Поэтому, когда однажды вечером соседи увидели, как из ее комнаты выходил широкоплечий мужчина, дом был так поражен, что даже не обратил внимания на дефилировавшую Галку. Мужчина был в синей рубашке, в серых парусиновых брюках, лицо у него темное, загорелое, как хлебная корка. Он был без одной руки. Новость, словно цепная реакция, облетела двор, но Лидку никто спросить не решался. Правда, разговоры пошли:
— Может, замуж выскочит…
— Да где уж ей!
— А чем черт не шутит!
— Поживем — увидим…
— Он хоть без руки, а здоров.
Поздно вечером, когда люди рассосались по квартирам, Лидка вытащила стул на балкон, включила лампочку и, облокотившись о перила, зашелестела книгой. Ее во дворе книжницей звали. С легкой Галкиной руки.
Книги, после мальчишек, были второй любовью Лидки. Лидка читала запоем, все, что попадалось, а больше всего, о море. Там всегда было то, о чем она мечтала. Море стояло перед глазами. Море шуршало прибрежной галькой. Мокрый песок блестел, как рыбья чешуя.

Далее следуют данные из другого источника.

626932.184 (emmamglass/ProbioticsAndWomensHealth): Lipopolysaccharide biosynthesis
Organism: Alistipes indistinctus
19 reactions and 20 genes.
The model file names no subsystems; reactions are grouped by the subsystem or pathway that their identifiers have in BiGG, VMH, KEGG or MetaCyc.

- Sedoheptulose7-phosphate <=> D-Glycero-D-manno-heptose7-phosphate in the cytosol. sedoheptulose 7-phosphate isomerase (EC 5.3.1.28), encoded by flu:CHH17_03510.
- Sedoheptulose7-phosphate <=> (5R)-5-[(1R)-1-hydroxy-2-(phosphonatooxy)ethyl]-alpha-D-lyxopyranose in the cytosol. D-glycero-alpha-D-manno-heptose 7-phosphate aldose-ketose-isomerase (EC 5.3.1.28), encoded by flu:CHH17_03510.
- ATP + (5R)-5-[(1R)-1-hydroxy-2-(phosphonatooxy)ethyl]-alpha-D-lyxopyranose <=> (5R)-5-[(1R)-1-hydroxy-2-(phosphonatooxy)ethyl]-1-O-phosphonato-alpha-D-lyxopyranose + ADP + H+ in the cytosol. ATP:D-glycero-alpha-D-manno-heptose 7-phosphate 1-phosphotransferase (EC 2.7.1.168), encoded by ald:GFH31_09970.
- H2O + (5R)-5-[(1R)-1-hydroxy-2-(phosphonatooxy)ethyl]-1-O-phosphonato-alpha-D-lyxopyranose <=> 1-O-phosphonato-D-glycero-alpha-D-manno-heptopyranose + Phosphate in the cytosol. D-Glycero-Alpha-D-Manno-Heptose 1,7-Bisphosphate 7-Phosphohydrolase (EC 3.1.3.83), encoded by ald:GFH31_01610.
- GTP + 1-O-phosphonato-D-glycero-alpha-D-manno-heptopyranose <=> GDP-D-alpha-D-heptose + PPi in the cytosol. Gtp:D-Glycero-Alpha-D-Manno-Heptose 1-Phosphate Guanylyltransferase (EC 2.7.7.71), encoded by ald:GFH31_01605.
- UDP-2,3-bis(3-hydroxytetradecanoyl)glucosamine + H2O => Lipid X + 2 H+ + UMP in the cytosol. Udp-2,3-Diacylglucosamine Pyrophosphatase (EC 3.6.1.54), encoded by ald:GFH31_07290.
- UDP-2,3-bis(3-hydroxytetradecanoyl)glucosamine + Lipid X <=> Lipid A disaccharide + UDP in the cytosol. Udp-2,3-Bis(3-Hydroxytetradecanoyl)Glucosamine:2,3-Bis-(3-Hydroxytetradecanoyl)-Alpha-D-Glucosaminyl-1-Phosphate 2,3-Bis(3-Hydroxytetradecanoyl)-Glucosaminyltransferase (EC 2.4.1.182), encoded by bacc:BRDCF_p905 or ald:GFH31_11620.
- Lipid A disaccharide + ATP <=> Lipid IV(A) + ADP + H+ in the cytosol. Lipid-A 4'-Kinase (EC 2.7.1.130), encoded by ald:GFH31_07830.
- CMP-KDO + Lipid IV(A) <=> KDO-lipid IV(A) + CMP + H+ in the cytosol. Cmp-3-Deoxy-D-Manno-Oct-2-Ulosonate:Lipid Iva 3-Deoxy-D-Manno-Oct-2-Ulosonate Transferase (EC 2.4.99.12), encoded by ald:GFH31_06580 or hor:Hore_18890.
- KDO-lipid IV(A) + CMP-KDO <=> kdo2-lipid iva + CMP + H+ in the cytosol. Cmp-3-Deoxy-D-Manno-Oct-2-Ulosonate:(Kdo)-Lipid Iva 3-Deoxy-D-Manno-Oct-2-Ulosonate Transferase (EC 2.4.99.13), encoded by ald:GFH31_06580 or hor:Hore_18890.
- kdo2-lipid iva + Dodecanoyl-ACP <=> Lauroyl-KDO2-lipid IV(A) + ACP in the cytosol. LAUROYLACYLTRAN-RXN (EC 2.3.1.-, 2.3.1.241), encoded by ald:GFH31_02120.
- kdo2-lipid a + ACP <=> Lauroyl-KDO2-lipid IV(A) + Myristoyl-ACP in the cytosol. Endotoxin Synthesis (myristoyl transferase) (EC 2.3.1.-), encoded by btrh:F543_17070.
- UDP-N-acetylglucosamine + H+ + HMA <=> UDP-3-O-(beta-hydroxymyristoyl)-N-acetylglucosamine + ACP in the cytosol. (R)-3-Hydroxytetradecanoly-[Acyl-Carrier-Protein]:Udp-N-Acetyl-Glucosamine 3-O-(3-Hydroxytetradecanoyl)Transferase (EC 2.3.1.129), encoded by ald:GFH31_10440.
- H2O + UDP-3-O-(beta-hydroxymyristoyl)-N-acetylglucosamine <=> Acetate + UDP-3-O-(beta-hydroxymyristoyl)-D-glucosamine in the cytosol. LpxC deacetylase (EC 3.5.1.108), encoded by ald:GFH31_10445.
- UDP-2,3-bis(3-hydroxytetradecanoyl)glucosamine + ACP <=> UDP-3-O-(beta-hydroxymyristoyl)-D-glucosamine + HMA in the cytosol. (3R)-3-Hydroxymyristoyl-[Acyl-Carrier Protein]:Udp-3-O-[(3R)-3-Hydroxymyristoyl]-Alpha-D-Glucosamine N-Acetyltransferase (EC 2.3.1.191), encoded by ald:GFH31_05010.
- D-Glycero-D-manno-heptose1-7-bisphosphate + H2O <=> D-Glycero-D-manno-heptose1-phosphate + Phosphate in the cytosol. D-Glycero-Beta-D-Manno-Heptose 1,7-Bisphosphate 7-Phosphohydrolase (EC 3.1.3.82), encoded by ald:GFH31_01610.
- H2O + Phosphoenolpyruvate + D-Arabinose5-phosphate => Phosphate + 3-Deoxy-D-manno-octulosonate8-phosphate in the cytosol. 2-Dehydro-3-deoxy-D-octonate-8-phosphate (EC 2.5.1.55, 4.1.2.16), encoded by ald:GFH31_09640.
- 3-Deoxy-D-manno-octulosonate8-phosphate + H2O => KDO + Phosphate in the cytosol. 3-Deoxy-Manno-Octulosonate-8-Phosphatase (EC 3.1.3.45), encoded by ald:GFH31_00470 or era:ERE_05920.
- CTP + KDO => CMP-KDO + PPi + H+ in the cytosol. CTP:3-deoxy-D-manno-octulosonate cytidylyltransferase (EC 2.7.7.38), encoded by lyj:FKV23_08795 or ald:GFH31_12455.

Genes: ald:GFH31_07830, ald:GFH31_01605, flu:CHH17_03510, ald:GFH31_07290, ald:GFH31_09970, ald:GFH31_10440, btrh:F543_17070, bacc:BRDCF_p905, ald:GFH31_11620, ald:GFH31_01610, ald:GFH31_00470, era:ERE_05920, lyj:FKV23_08795, ald:GFH31_12455, ald:GFH31_05010, ald:GFH31_09640, ald:GFH31_10445, ald:GFH31_06580, hor:Hore_18890, ald:GFH31_02120
A KEGG organism pathway
Organism: Dehalococcoides mccartyi CG1 (Prokaryotes > Bacteria > Chloroflexota > Dehalococcoides)

[Reactions]
- D-Tagatose 6-phosphate <=> D-Tagatose 1,6-bisphosphate. D-Tagatose 6-phosphate + ATP <=> D-Tagatose 1,6-bisphosphate + ADP (R03236, EC 2.7.1.11). Catalysed by 6-phosphofructokinase 2: X792_06300.
- D-Tagatose 1,6-bisphosphate <=> Glycerone phosphate + D-Glyceraldehyde 3-phosphate (R01069, EC 4.1.2.40). Catalysed by tagatose 1,6-diphosphate aldolase: X792_06295.
- D-Tagatose 6-phosphate <=> D-Tagatose 1,6-bisphosphate. CTP + D-Tagatose 6-phosphate <=> CDP + D-Tagatose 1,6-bisphosphate (R03237, EC 2.7.1.11). Catalysed by 6-phosphofructokinase 2: X792_06300.
- D-Tagatose 6-phosphate <=> D-Tagatose 1,6-bisphosphate. UTP + D-Tagatose 6-phosphate <=> UDP + D-Tagatose 1,6-bisphosphate (R03238, EC 2.7.1.11). Catalysed by 6-phosphofructokinase 2: X792_06300.
- D-Tagatose 6-phosphate <=> D-Tagatose 1,6-bisphosphate. ITP + D-Tagatose 6-phosphate <=> IDP + D-Tagatose 1,6-bisphosphate (R03239, EC 2.7.1.11). Catalysed by 6-phosphofructokinase 2: X792_06300.
- alpha-D-Glucose <=> alpha-D-Glucose 6-phosphate. ATP + alpha-D-Glucose <=> ADP + alpha-D-Glucose 6-phosphate (R01786, EC 2.7.1.2). Catalysed by glucokinase: X792_00250.

This pathway is Galactose metabolism - Dehalococcoides mccartyi CG1.
KEGG pathway dmx00052
Class: Metabolism > Carbohydrate metabolism
Terpenoid backbone biosynthesis in an organism or community that the file does not name
Subsystem of FNEB7-bin-3 (celawson87/reverseEcology), a genome-scale metabolic model of an organism or community that the file does not name. It holds 13 reactions and 10 genes.
The model file names no subsystems; reactions are grouped by the subsystem or pathway that their identifiers have in BiGG, VMH, KEGG or MetaCyc.

- NADPH + H+ + 1-Hydroxy-2-methyl-2-butenyl 4-diphosphate => H2O + NADP + DMAPP in the cytosol. dimethyallyl diphosphate:NADP+ oxidoreductase (EC 1.17.1.2), encoded by FNEB7-bin-3_CDS_5378.
- Isopentenyldiphosphate + DMAPP => PPi + H+ + Geranyldiphosphate in the cytosol. Dimethylallyl-diphosphate:isopentenyl-diphosphate (EC 2.5.1.1), encoded by FNEB7-bin-3_CDS_4940 and FNEB7-bin-3_CDS_5119.
- Isopentenyldiphosphate + Geranyldiphosphate => PPi + H+ + Farnesyldiphosphate in the cytosol. Geranyl-diphosphate:isopentenyl-diphosphate geranyltrans-transferase (EC 2.5.1.10), encoded by (FNEB7-bin-3_CDS_4940 and FNEB7-bin-3_CDS_5119) or FNEB7-bin-3_CDS_5119.
- Isopentenyldiphosphate + Farnesyldiphosphate => PPi + H+ + Geranylgeranyl diphosphate in the cytosol. trans trans Farnesyl diphosphate isopentenyl diphosphate farnesyltranstransferase (EC 2.5.1.29), encoded by FNEB7-bin-3_CDS_4940.
- 8 Isopentenyldiphosphate + Farnesyldiphosphate <=> 8 PPi + 8 H+ + Bactoprenyl diphosphate in the cytosol. Undecaprenyl diphosphate synthase (EC 2.5.1.31), encoded by FNEB7-bin-3_CDS_5698.
- NADP + 2-C-methyl-D-erythritol4-phosphate <=> NADPH + H+ + 1-deoxy-D-xylulose5-phosphate in the cytosol. 1-Deoxy-D-xylulose-5-phosphate isomeroreductase (EC 1.1.1.267), encoded by FNEB7-bin-3_CDS_5696.
- NADH + H+ + 1-Hydroxy-2-methyl-2-butenyl 4-diphosphate => H2O + NAD + DMAPP in the cytosol. 1-hydroxy-2-methyl-2-(E)-butenyl 4-diphosphate reductase (dmpp) (EC 1.17.1.2), encoded by FNEB7-bin-3_CDS_5378.
- ATP + Mevalonic acid <=> ADP + H+ + 5-phosphomevalonate in the cytosol. ATP:(R)-mevalonate 5-phosphotransferase (EC 2.7.1.36), encoded by FNEB7-bin-3_CDS_5920.
- NADH + H+ + 1-Hydroxy-2-methyl-2-butenyl 4-diphosphate => H2O + NAD + Isopentenyldiphosphate in the cytosol. isopentenyl diphosphate NAD oxidoreductase (EC 1.17.1.2), encoded by FNEB7-bin-3_CDS_5378.
- CTP + 2-C-methyl-D-erythritol4-phosphate <=> PPi + 4--cytidine5-diphospho-2-C-methyl-D-erythritol in the cytosol. CTP: 2-C-Methyl-D-erythritol 4-phosphate cytidylyltransferase (EC 2.7.7.60), encoded by FNEB7-bin-3_CDS_7390.
- ATP + 4--cytidine5-diphospho-2-C-methyl-D-erythritol <=> ADP + H+ + 2-phospho-4--cytidine5-diphospho-2-C-methyl-D-erythritol in the cytosol. ATP 4 Cytidine 5 diphospho 2 C methyl D erythritol 2 phosphotransferase (EC 2.7.1.148), encoded by FNEB7-bin-3_CDS_5007.
- 2-phospho-4--cytidine5-diphospho-2-C-methyl-D-erythritol <=> CMP + 2-C-methyl-D-erythritol2-4-cyclodiphosphate in the cytosol. 2 Phospho 4 cytidine 5 diphospho 2 C methyl D erythritol CMP lyase cyclizing (EC 4.6.1.12), encoded by FNEB7-bin-3_CDS_6635 or FNEB7-bin-3_CDS_6028.
- NADPH + H+ + 1-Hydroxy-2-methyl-2-butenyl 4-diphosphate => H2O + NADP + Isopentenyldiphosphate in the cytosol. isopentenyl-diphosphate:NAD(P)+ oxidoreductase (EC 1.17.1.2), encoded by FNEB7-bin-3_CDS_5378.

Genes: FNEB7-bin-3_CDS_5378, FNEB7-bin-3_CDS_4940, FNEB7-bin-3_CDS_5696, FNEB7-bin-3_CDS_6635, FNEB7-bin-3_CDS_6028, FNEB7-bin-3_CDS_5007, FNEB7-bin-3_CDS_5920, FNEB7-bin-3_CDS_7390, FNEB7-bin-3_CDS_5119, FNEB7-bin-3_CDS_5698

Было так волнующе-легко на душе, что хотелось плакать.
Лидка взглянула в небо — сквозь клочки разорванных облаков подмигивали редкие звезды. Облака двигались. Они были похожи на паруса. Паруса плывут в неизвестность.
Кто-то заскрипел ступеньками, вспугнув Лидкины мысли.
Лидка безучастно посмотрела на опустевший двор.
Это старик Петрович поднимался по упругой лестнице. Он произнес негромко:
— Ты на них, Лидуха, внимания не обращай…
Он очертил рукой большой круг над головой, давая тем самым понять, кого подразумевает под словом «них»,и добавил:
— Это же не грех — погулять.
Лидка посветлела, как будто на лицо ей упал свет луны.
— Ребенка бы мне… — глубоко вздохнула она.
Слабый румянец осветил ее худенькое некрасивое лицо, и в нем отразилось нечто невыразимо грустное.
— А ребеночка — тем более не грех, — ласково проговорил Петрович.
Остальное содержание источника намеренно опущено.